----- Source material
Organism: Rattus norvegicus (translated from human by orthology)
Modification: phosphorylation
Evidence: text mining, prediction, high-throughput screens or automatic expansion of pathway diagrams; not curated as such by hand; the effect may be indirect

Proteins and sites reported downstream:
1. Nfatc2ip: Ser204 [REACH; PMID 34265397]

Upstream protein: Trpv6
Krabbe disease pathway
Canis lupus familiaris, Rat Genome Database Pathway Ontology annotations

An autosomal recessive metabolic disorder caused by a deficiency of galactosylceramidase leading to intralysosomal accumulation of galactolipids such as galactosylceramides and psychosine.

Identifier: PW:0002021
Synonyms: beta galactocerebrosidase deficiency pathway; diffuse globoid body sclerosis pathway; galactosylceramide beta-galactosidase deficiency pathway; globoid cell leukodystrophy disease pathway; globoid cell leukodystrophy pathway; Krabbe's disease pathway
Parent terms: is a nervous system lysosomal storage disease pathway
Evidence codes: ISO sequence orthology

Genes annotated directly: ISO from SMPDB (23):
- SGMS1 (sphingomyelin synthase 1)
- DEGS2 (delta 4-desaturase, sphingolipid 2)
- NEU3 (neuraminidase 3)
- ARSA (arylsulfatase A)
- B4GALT6 (beta-1,4-galactosyltransferase 6)
- GLB1 (galactosidase beta 1)
- ACER3 (alkaline ceramidase 3)
- CERK (ceramide kinase)
- SGPL1 (sphingosine-1-phosphate lyase 1)
- SPTLC1 (serine palmitoyltransferase long chain base subunit 1)
- UGT8 (UDP glycosyltransferase 8)
- SPTLC2 (serine palmitoyltransferase long chain base subunit 2)
- ENPP7 (ectonucleotide pyrophosphatase/phosphodiesterase 7)
- KDSR (3-ketodihydrosphingosine reductase)
- UGCG (UDP-glucose ceramide glucosyltransferase)
- ACER1 (alkaline ceramidase 1)
- PLPP1 (phospholipid phosphatase 1)
- GALC (galactosylceramidase)
- GLA (galactosidase alpha)
- GAL3ST1 (galactose-3-O-sulfotransferase 1)
- SGPP2 (sphingosine-1-phosphate phosphatase 2)
- SPHK2 (sphingosine kinase 2)
- GBA1 (glucosylceramidase beta 1)
- Glycerophosphoglycerol + H2O -> Glycerol 3-phosphate + Glycerol + H+ in the cytosol. Glycerophosphodiester phosphodiesterase (Glycerophosphoglycerol) (EC 3.1.4.46), encoded by Eggerthella_lenta_28B.CDS.983_CDS or Eggerthella_lenta_28B.CDS.983.
- 1-Acyl-sn-glycero-3-phosphoglycerol (n-C14:0) + H2O -> Glycerophosphoglycerol + H+ + tetradecanoate (n-C14:0) in the cytosol. Lysophospholipase L1 (2-acylglycerophosphoglycerol, n-C14:0) (EC 3.1.1.5), encoded by Eggerthella_lenta_28B.CDS.3187_CDS or Eggerthella_lenta_28B.CDS.3187 or Eggerthella_lenta_28B.CDS.683_CDS or Eggerthella_lenta_28B.CDS.683.
- 1-Acyl-sn-glycero-3-phosphoglycerol (n-C14:1) + H2O -> Glycerophosphoglycerol + H+ + tetradecenoate (n-C14:1) in the cytosol. Lysophospholipase L1 (2-acylglycerophosphoglycerol, n-C14:1) (EC 3.1.1.5), encoded by Eggerthella_lenta_28B.CDS.3187 or Eggerthella_lenta_28B.CDS.3187_CDS or Eggerthella_lenta_28B.CDS.683_CDS or Eggerthella_lenta_28B.CDS.683.
- 1-Acyl-sn-glycero-3-phosphoglycerol (n-C16:0) + H2O -> Glycerophosphoglycerol + H+ + Hexadecanoate (n-C16:0) in the cytosol. Lysophospholipase L1 (2-acylglycerophosphoglycerol, n-C16:0) (EC 3.1.1.5), encoded by Eggerthella_lenta_28B.CDS.683 or Eggerthella_lenta_28B.CDS.683_CDS or Eggerthella_lenta_28B.CDS.3187 or Eggerthella_lenta_28B.CDS.3187_CDS.
- 1-Acyl-sn-glycero-3-phosphoglycerol (n-C16:1) + H2O -> Glycerophosphoglycerol + H+ + Hexadecenoate (n-C16:1) in the cytosol. Lysophospholipase L1 (2-acylglycerophosphoglycerol, n-C16:1) (EC 3.1.1.5), encoded by Eggerthella_lenta_28B.CDS.3187 or Eggerthella_lenta_28B.CDS.3187_CDS or Eggerthella_lenta_28B.CDS.683_CDS or Eggerthella_lenta_28B.CDS.683.
- 1-Acyl-sn-glycero-3-phosphoglycerol (n-C18:0) + H2O -> Glycerophosphoglycerol + H+ + octadecanoate (n-C18:0) in the cytosol. Lysophospholipase L1 (2-acylglycerophosphoglycerol, n-C18:0) (EC 3.1.1.5), encoded by Eggerthella_lenta_28B.CDS.683 or Eggerthella_lenta_28B.CDS.683_CDS or Eggerthella_lenta_28B.CDS.3187 or Eggerthella_lenta_28B.CDS.3187_CDS.
- 1-Acyl-sn-glycero-3-phosphoglycerol (n-C18:1) + H2O -> Glycerophosphoglycerol + H+ + octadecenoate (n-C18:1) in the cytosol. Lysophospholipase L1 (2-acylglycerophosphoglycerol, n-C18:1) (EC 3.1.1.5), encoded by Eggerthella_lenta_28B.CDS.683_CDS or Eggerthella_lenta_28B.CDS.683 or Eggerthella_lenta_28B.CDS.3187_CDS or Eggerthella_lenta_28B.CDS.3187.
- 2-dodecanoyl-sn-glycerol 3-phosphate + H2O -> laurate + Glycerol 3-phosphate + 2 H+ in the cytosol. Lysophospholipase L2 (2-acylglycerophosphotidate, n-C12:0) (EC 3.1.1.5), encoded by Eggerthella_lenta_28B.CDS.3187 or Eggerthella_lenta_28B.CDS.3187_CDS or Eggerthella_lenta_28B.CDS.683 or Eggerthella_lenta_28B.CDS.683_CDS.
- 2-tetradecanoyl-sn-glycerol 3-phosphate + H2O -> Glycerol 3-phosphate + 2 H+ + tetradecanoate (n-C14:0) in the cytosol. Lysophospholipase L2 (2-acylglycerophosphotidate, n-C14:0) (EC 3.1.1.5), encoded by Eggerthella_lenta_28B.CDS.3187 or Eggerthella_lenta_28B.CDS.3187_CDS or Eggerthella_lenta_28B.CDS.683_CDS or Eggerthella_lenta_28B.CDS.683.
- 2-tetradec-7-enoyl-sn-glycerol 3-phosphate + H2O -> Glycerol 3-phosphate + 2 H+ + tetradecenoate (n-C14:1) in the cytosol. Lysophospholipase L2 (2-acylglycerophosphotidate, n-C14:1) (EC 3.1.1.5), encoded by Eggerthella_lenta_28B.CDS.683 or Eggerthella_lenta_28B.CDS.683_CDS or Eggerthella_lenta_28B.CDS.3187 or Eggerthella_lenta_28B.CDS.3187_CDS.
- 2-hexadecanoyl-sn-glycerol 3-phosphate + H2O -> Glycerol 3-phosphate + 2 H+ + Hexadecanoate (n-C16:0) in the cytosol. Lysophospholipase L2 (2-acylglycerophosphotidate, n-C16:0) (EC 3.1.1.5), encoded by Eggerthella_lenta_28B.CDS.683 or Eggerthella_lenta_28B.CDS.683_CDS or Eggerthella_lenta_28B.CDS.3187_CDS or Eggerthella_lenta_28B.CDS.3187.
- 2-hexadec-9-enoyl-sn-glycerol 3-phosphate + H2O -> Glycerol 3-phosphate + 2 H+ + Hexadecenoate (n-C16:1) in the cytosol. Lysophospholipase L2 (2-acylglycerophosphotidate, n-C16:1) (EC 3.1.1.5), encoded by Eggerthella_lenta_28B.CDS.3187_CDS or Eggerthella_lenta_28B.CDS.3187 or Eggerthella_lenta_28B.CDS.683 or Eggerthella_lenta_28B.CDS.683_CDS.
- 2-octadecanoyl-sn-glycerol 3-phosphate + H2O -> Glycerol 3-phosphate + 2 H+ + octadecanoate (n-C18:0) in the cytosol. Lysophospholipase L2 (2-acylglycerophosphotidate, n-C18:0) (EC 3.1.1.5), encoded by Eggerthella_lenta_28B.CDS.683_CDS or Eggerthella_lenta_28B.CDS.683 or Eggerthella_lenta_28B.CDS.3187_CDS or Eggerthella_lenta_28B.CDS.3187.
----------
◆ **What to produce**: Retype exactly the lines above, from the one with "- SGMS1 (sphingomyelin synthase 1)" through the one with "- CERK (ceramide kinase)", inclusive.

◆ **Answer to the problem**:
- SGMS1 (sphingomyelin synthase 1)
- DEGS2 (delta 4-desaturase, sphingolipid 2)
- NEU3 (neuraminidase 3)
- ARSA (arylsulfatase A)
- B4GALT6 (beta-1,4-galactosyltransferase 6)
- GLB1 (galactosidase beta 1)
- ACER3 (alkaline ceramidase 3)
- CERK (ceramide kinase)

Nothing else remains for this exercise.